Dalam sistem presidensial, penentuan siapa saja yang menjadi menteri sepenuhnya adalah hak prerogatif presiden. Demikian dikatakan oleh para ahli tata negara di republik tercinta ini. Perkara itu tak pernah terjadi masalah sebelumnya. Soalnya yang menjadi presiden biasanya pentolan partai, jadi tidak ada isu ditunggangi dalam hal hak prerogatif.
Muncul masalah ketika Jokow Widodo alias Jokowi terpilih menjadi presiden RI untuk periode 2014-2019. Faktanya Jokowi “hanyalah” petugas partai PDIP. Masalah muncul ketika Jokowi mendiskusikan penentuan kabinet dan nama-nama menteri dengan ketua umum PDIP, Megawati. Bagaimanakah cara Jokowi benar-benar menentukan nama menteri-menteri tanpa pengaruh pihak lain, karena sudah menjadi hak prerogatif-nya sebagai presiden?
Banyak pihak yang meragukan itu. Isu Jokowi ditunggangi dan disandera partai dan Megawati dalam hal penentuan pun mencuat ke permukaan. Isu ini tak sepenuhnya salah, walau mungkin kenyataannya tidak demikian.
Menurut saya, Jokowi harus membuat batas yang jelas agar ia tidak dicurigai ditunggangi atau disandera partai. Batas yang jelas itu adalah Jokowi keluar/mengundurkan diri dari PDIP. Dengan demikian, rakyat yang memberikan mandat kepada Jokowi di pilpres lalu –bukan partai-, bisa benar-benar yakin bahwa Jokowi tidak ditunggangi.
Beranikah?
Pertanyaan selanjutnya, mungkinkah Jokowi mundur dari PDIP? Beranikah? Masak sih gak berani kan, ya? Ahok saja berani mundur dari Gerindra demi menjaga integritasnya kepada mandat rakyat. Saya yakin sekali, kalau saja Jokowi berani mundur dari PDIP, mana semua isu ditunggangi dan sebagainya itu akan hilang segera.
Lagipula jika menteri nanti disepakati harus menanggalkan jabatan di parpol, maka mungkin bagus juga kalau siapapun yang menjadi presiden harus keluar atau mundur dari keanggotaan di parpol. Dengan demikian presiden menjadi milik rakyat, kan jelas presiden dengan sistem pemilihan langsung yang mendapat mandatnya dari rakyat, bukan dari parpol.

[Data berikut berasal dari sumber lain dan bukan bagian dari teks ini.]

Gene list: rnf2
Organism: Homo sapiens
Source: Harmonizome dataset GeneRIF Biological Term Annotations
Set type: biological term
Association: gene-biological term associations from literature-supported statements describing functions of genes
Measurement: association by literature curation
ring finger protein 2. Polycomb group (PcG) of proteins form the multiprotein complexes that are important for the transcription repression of various genes involved in development and cell proliferation. The protein encoded by this gene is one of the PcG proteins. It has been shown to interact with, and suppress the activity of, transcription factor CP2 (TFCP2/CP2). Studies of the mouse counterpart suggested the involvement of this gene in the specification of anterior-posterior axis, as well as in cell proliferation in early development. This protein was also found to interact with huntingtin interacting protein 2 (HIP2), an ubiquitin-conjugating enzyme, and possess ubiquitin ligase activity. [provided by RefSeq, Jul 2008] (NCBI Entrez Gene Database, 6045)

Genes (5):
PHB1 PHB2 TFCP2 RNF2 TP53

Saya sangat mendukung pemilihan pemimpin (trermasuk pilkada) langsung oleh rakyat. Di sisi lain, saya juga setuju bahwa presiden atau pemimpin hasil pemilihan langsung adalah milik rakyat. Maka, saya sangat mendukung ide agar pemimpin di tingkatan manapun harus mundur dari keanggotaan di parpol.
Ahok sebagai contoh
Sudah ada contoh Ahok. Ahok kini menjadi milik rakyat Jakarta sepenuhnya dan bukan milik Gerindra. Dia pun tak harus sungkan-sungkan dengan Gerindra kalau memutuskan segala sesuatu. Kini, kita tinggal tunggu Jokowi semoga saja beliau berani mundur dari PDIP.
Saya bayangkan, pemimpin keluar dari keanggotaan parpol lalu akan menjadi tren. Semua guebrnur, bupati, walikota, sampai ke kades bukan anggota partai, tapi milik rakyat seutuhnya. Jika itu terjadi, maka revolusi kecil-kecilan telah terjadi.
Bukannya saya tidak suka dengan parpol. Namun, itu tadi di awal, tujuannya agar tidak ada tarik menarik kepentingan. Dan agar Jokowi menjadi milik rakyat Indonesia secara utuh!